**** Information supplied ****

L-arginine degradation VI (arginase 2 pathway) in an organism or community that the file does not name
Subsystem of filtered-Reactions.tbl (DriesClose/Validation-PaRMMoSaHN), a genome-scale metabolic model of an organism or community that the file does not name. It holds 5 reactions and 1 gene.

1. trans-4-Hydroxy-L-proline:NAD+ 5-oxidoreductase, EC 1.5.1.2
   NAD + trans-4-Hydroxy-L-proline -> 2 H+ + NADH + 3-Hydroxy-L-1-pyrroline-5-carboxylate  (cytosol)
   Genes: EGBHEG_11785

2. trans-4-Hydroxy-L-proline:NADP+ 5-oxidoreductase, EC 1.5.1.2
   NADP + trans-4-Hydroxy-L-proline -> 2 H+ + NADPH + 3-Hydroxy-L-1-pyrroline-5-carboxylate  (cytosol)
   Genes: EGBHEG_11785

3. L-Proline:NAD+ 5-oxidoreductase, EC 1.5.1.2
   2 H+ + NADH + 1-Pyrroline-5-carboxylate -> NAD + L-Proline  (cytosol)
   Genes: EGBHEG_11785

4. proline oxidase, EC 1.5.1.2
   L-Proline + Ubiquinone-8 -> H+ + 1-Pyrroline-5-carboxylate + Ubiquinol-8  (cytosol)
   Genes: EGBHEG_11785

5. L-Proline:NADP+ 5-oxidoreductase, EC 1.5.1.2
   2 H+ + NADPH + 1-Pyrroline-5-carboxylate -> NADP + L-Proline  (cytosol)
   Genes: EGBHEG_11785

****

What the task asks: From the entries above, give again exactly the lines running from the line with "NADP + trans-4-Hydroxy-L-proline" to the line with "4. proline oxidase, EC 1.5.1.2"; include both of those lines.

Exercise answer:
   NADP + trans-4-Hydroxy-L-proline -> 2 H+ + NADPH + 3-Hydroxy-L-1-pyrroline-5-carboxylate  (cytosol)
   Genes: EGBHEG_11785

3. L-Proline:NAD+ 5-oxidoreductase, EC 1.5.1.2
   2 H+ + NADH + 1-Pyrroline-5-carboxylate -> NAD + L-Proline  (cytosol)
   Genes: EGBHEG_11785

4. proline oxidase, EC 1.5.1.2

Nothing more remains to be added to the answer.